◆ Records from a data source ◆
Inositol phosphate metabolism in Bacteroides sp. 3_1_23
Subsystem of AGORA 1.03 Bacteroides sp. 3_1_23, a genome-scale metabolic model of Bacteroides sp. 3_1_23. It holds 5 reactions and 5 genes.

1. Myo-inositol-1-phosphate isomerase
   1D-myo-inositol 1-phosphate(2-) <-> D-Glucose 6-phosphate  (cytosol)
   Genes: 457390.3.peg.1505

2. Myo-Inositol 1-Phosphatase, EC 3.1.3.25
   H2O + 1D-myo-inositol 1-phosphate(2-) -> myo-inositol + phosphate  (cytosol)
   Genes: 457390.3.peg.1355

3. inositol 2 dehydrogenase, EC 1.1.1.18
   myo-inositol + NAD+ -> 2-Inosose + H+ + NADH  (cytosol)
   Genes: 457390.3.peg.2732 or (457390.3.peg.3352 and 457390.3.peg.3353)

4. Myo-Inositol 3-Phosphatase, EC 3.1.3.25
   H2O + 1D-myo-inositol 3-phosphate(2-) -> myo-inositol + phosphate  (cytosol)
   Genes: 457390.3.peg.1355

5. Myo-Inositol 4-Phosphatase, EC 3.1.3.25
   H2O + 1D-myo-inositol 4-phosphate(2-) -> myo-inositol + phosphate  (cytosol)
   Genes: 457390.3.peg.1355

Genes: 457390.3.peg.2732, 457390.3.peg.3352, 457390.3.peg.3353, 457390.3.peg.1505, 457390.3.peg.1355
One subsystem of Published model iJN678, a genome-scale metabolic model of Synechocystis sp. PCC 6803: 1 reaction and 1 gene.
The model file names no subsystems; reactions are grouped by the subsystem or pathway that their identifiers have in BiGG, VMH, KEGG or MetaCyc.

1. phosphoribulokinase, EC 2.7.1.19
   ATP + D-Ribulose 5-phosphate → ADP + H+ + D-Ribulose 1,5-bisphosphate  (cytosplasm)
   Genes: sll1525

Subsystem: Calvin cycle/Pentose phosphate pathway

◆ EXERCISE ◆
Print the lines above from the one with "5. Myo-Inositol 4-Phosphatase, EC 3.1.3.25" through the one with "457390.3.peg.3353, 457390.3.peg.1505, 457390.3.peg.1355", both included, exactly as written and nothing more.

◆ TASK ANSWER ◆
5. Myo-Inositol 4-Phosphatase, EC 3.1.3.25
   H2O + 1D-myo-inositol 4-phosphate(2-) -> myo-inositol + phosphate  (cytosol)
   Genes: 457390.3.peg.1355

Genes: 457390.3.peg.2732, 457390.3.peg.3352, 457390.3.peg.3353, 457390.3.peg.1505, 457390.3.peg.1355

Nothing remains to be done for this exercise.